Erst ein wenig botanisch, oben dann aber nochmals plattig. Das Finish der Route mit L9, 6b.
Um 17.00 Uhr und damit nach doch 6:00h fordernder Kletterei sind wir am Top angelangt. Es gibt nur einen kurzen Handshake, dann machen wir uns subito ans Abseilen. Weder kann man sich am Top frei bewegen, noch bietet es neue Ausblicke. Zudem ist das Ambiente eher fröstelig: wie ich später anhand der Wetterstationen ausmache, beträgt die Temperatur ca. 3 Grad und die Sonne schien auch nicht wirklich. Trotzdem, kalt war es unterwegs nicht und in Retrospektive sind das wohl sogar echt gute Bedingungen für die DMMP. Bei Wärme haben die Füsse auf dieser Route sicher enorm zu leiden und die Winzgriffe lassen sich bestimmt auch nicht besser bedienen. Mit dem Nutzen der separaten Abseilstände und Ausnutzung der letzten Faser unserer 50m-Seile reicht es mit 7 gestreckten Manövern in 35 Minuten retour zum Einstieg. Auch hier hält uns nichts mehr lange auf, wir packen die Säcke und laufen gen Tal. Wenn man will, geht das in 30 Minuten ziemlich zügig. Also sitzen wir schon bald auf dem Polster und fahren heimwärts. Tja, unverhofft kommt vielleicht nicht ganz so oft. Aber das war nun wirklich eine unerwartet geniale Kletterei. Anhaltend, mental und technisch fordernd - so viele coole Plattenboulder habe ich noch selten an einem Tag erledigt.

Facts

Parete Sud - DMMP 7a+ (6c+ obl.) - 9 SL, 380m - Petazzi, Tanner et al. - ****;xxx
Material: 2x50m-Seile, 12 Express, Camalots 0.2-2 (evtl. nur jede zweite Grösse)

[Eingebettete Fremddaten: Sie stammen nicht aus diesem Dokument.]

Reaction sequence 1:
1) D-Glyceraldehyde 3-phosphate + Pyruvate <=> 1-Deoxy-D-xylulose 5-phosphate. Reaction R05636. No gene of this genome is placed on this step.
2) 1-Deoxy-D-xylulose 5-phosphate <=> 2-C-Methyl-D-erythritol 4-phosphate. Reaction R05688. No gene of this genome is placed on this step.
3) 2-C-Methyl-D-erythritol 4-phosphate <=> 4-(Cytidine 5'-diphospho)-2-C-methyl-D-erythritol. Reaction R05633. No gene of this genome is placed on this step.
4) 4-(Cytidine 5'-diphospho)-2-C-methyl-D-erythritol <=> 2-Phospho-4-(cytidine 5'-diphospho)-2-C-methyl-D-erythritol. 4-(Cytidine 5'-diphospho)-2-C-methyl-D-erythritol + ATP <=> 2-Phospho-4-(cytidine 5'-diphospho)-2-C-methyl-D-erythritol + ADP (R05634, EC 2.7.1.148). Catalysed by 4-diphosphocytidyl-2-C-methyl-D-erythritol kinase: ispE (GAI15033_02650).
5) 2-Phospho-4-(cytidine 5'-diphospho)-2-C-methyl-D-erythritol <=> 2-C-Methyl-D-erythritol 2,4-cyclodiphosphate. 2-Phospho-4-(cytidine 5'-diphospho)-2-C-methyl-D-erythritol <=> 2-C-Methyl-D-erythritol 2,4-cyclodiphosphate + CMP (R05637, EC 4.6.1.12). Catalysed by 2-C-methyl-D-erythritol 2,4-cyclodiphosphate synthase: ispF (GAI15033_06500).
6) 2-C-Methyl-D-erythritol 2,4-cyclodiphosphate <=> 1-Hydroxy-2-methyl-2-butenyl 4-diphosphate. 2-C-Methyl-D-erythritol 2,4-cyclodiphosphate + 2 Reduced ferredoxin <=> 1-Hydroxy-2-methyl-2-butenyl 4-diphosphate + H2O + 2 Oxidized ferredoxin (R08689, EC 1.17.7.1). Catalysed by (E)-4-hydroxy-3-methylbut-2-enyl-diphosphate synthase: ispG (GAI15033_06440). Alternatively: 1-Hydroxy-2-methyl-2-butenyl 4-diphosphate + H2O + Oxidized flavodoxin <=> 2-C-Methyl-D-erythritol 2,4-cyclodiphosphate + Reduced flavodoxin (R10859, EC 1.17.7.3). Catalysed by (E)-4-hydroxy-3-methylbut-2-enyl-diphosphate synthase: ispG.
7) 1-Hydroxy-2-methyl-2-butenyl 4-diphosphate <=> Isopentenyl diphosphate. Reaction R05884. No gene of this genome is placed on this step.
8) Isopentenyl diphosphate <=> Dimethylallyl diphosphate (R01123, EC 5.3.3.2). Catalysed by isopentenyl-diphosphate Delta-isomerase: GAI15033_13820.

Der Plattendom der Parete Sud am Pizzo della Croce ist zwar schon von weither im Locarnese sichtbar, lockt aber schlussendlich doch nicht allzu viele Kletterer an. Woran das genau liegt, ist nicht ganz einfach zu ergründen. Ich bin mir sicher, dass diese Route mit ihrer Kletterei, stünde sie z.B. im Yosemite National Park, endlos gehypt würde. Ja, die Sache ist eher reibungslastig, wobei die Wand nach 3 Seillängen steiler wird und nicht mehr nur grifflos geschlichen werden muss, sondern ein wahres Feuerwerk an technisch anspruchsvollen Kletterstellen folgt. Die Anforderungen sind erstaunlich homogen und geschenkte Meter gibt's nur wenige. Auf meiner persönlichen Skala ist das die 4* auf jeden Fall wert! Positiv hinzu kommt auch, dass das sportliche Absicherungskonzept für mein persönliches Können gerade tiptop aufgeht. Viele Stellen sind mental fordernd, wo es einfacher wird werden die Abstände auch sofort länger. Es bleibt aber alles fair und gerade noch im grünen Bereich. Ich würde sagen, unteres Level von xxx trifft es in etwa. Auch wenn es nicht allzu oft der Fall ist, so müssen doch einige Stellen zwingend mobil abgesichert werden. Auf ein komplettes Set Camalots von 0.2-2 hätten wir nicht verzichten wollen, wer kühn drauf ist kann (weniger empfehlenswert) allenfalls noch jede zweite Grösse (0.3, 0.5, 1) weglassen. Nach unserem Empfinden sind die offiziellen, in der Literatur publizierten Schwierigkeitsangaben zu tief, daher habe ich teils massiv nach oben korrigierte Einstufungen oben im Bericht angegeben. Ebenso ist der offizielle, obligatorische Schwierigkeitsgrad von 6b gerade z.B. im Quervergleich mit der Dimitri (6c obl.) zu optimistisch. In der DMMP am Ausstieg anzukommen stellt mich Sicherheit deutlich höhere Anforderungen. Aber es lohnt sich absolut, sich dieser Herausforderung zu stellen!